◆ WORK ORDER: All records shown below should be given again, character for character.
EXERCISE MATERIALS section start
Pathway: N(7)-methylguanine-tRNA biosynthesis
Organism: Brucella abortus (strain 2308)

Class: tRNA modification

Member: tRNA (guanine-N(7)-)-methyltransferase, gene trmB (BAB1_2161), UniProt Q2YQS1, EC 2.1.1.33
  guanosine(46) in tRNA + S-adenosyl-L-methionine = N(7)-methylguanosine(46) in tRNA + S-adenosyl-L-homocysteine [RHEA:42708]
  Function: Catalyzes the formation of N(7)-methylguanine at position 46 (m7G46) in tRNA.
  Evidence for the pathway: by sequence model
EXERCISE MATERIALS section end
◆ WRITTEN ANSWER:
Pathway: N(7)-methylguanine-tRNA biosynthesis
Organism: Brucella abortus (strain 2308)

Class: tRNA modification

Member: tRNA (guanine-N(7)-)-methyltransferase, gene trmB (BAB1_2161), UniProt Q2YQS1, EC 2.1.1.33
  guanosine(46) in tRNA + S-adenosyl-L-methionine = N(7)-methylguanosine(46) in tRNA + S-adenosyl-L-homocysteine [RHEA:42708]
  Function: Catalyzes the formation of N(7)-methylguanine at position 46 (m7G46) in tRNA.
  Evidence for the pathway: by sequence model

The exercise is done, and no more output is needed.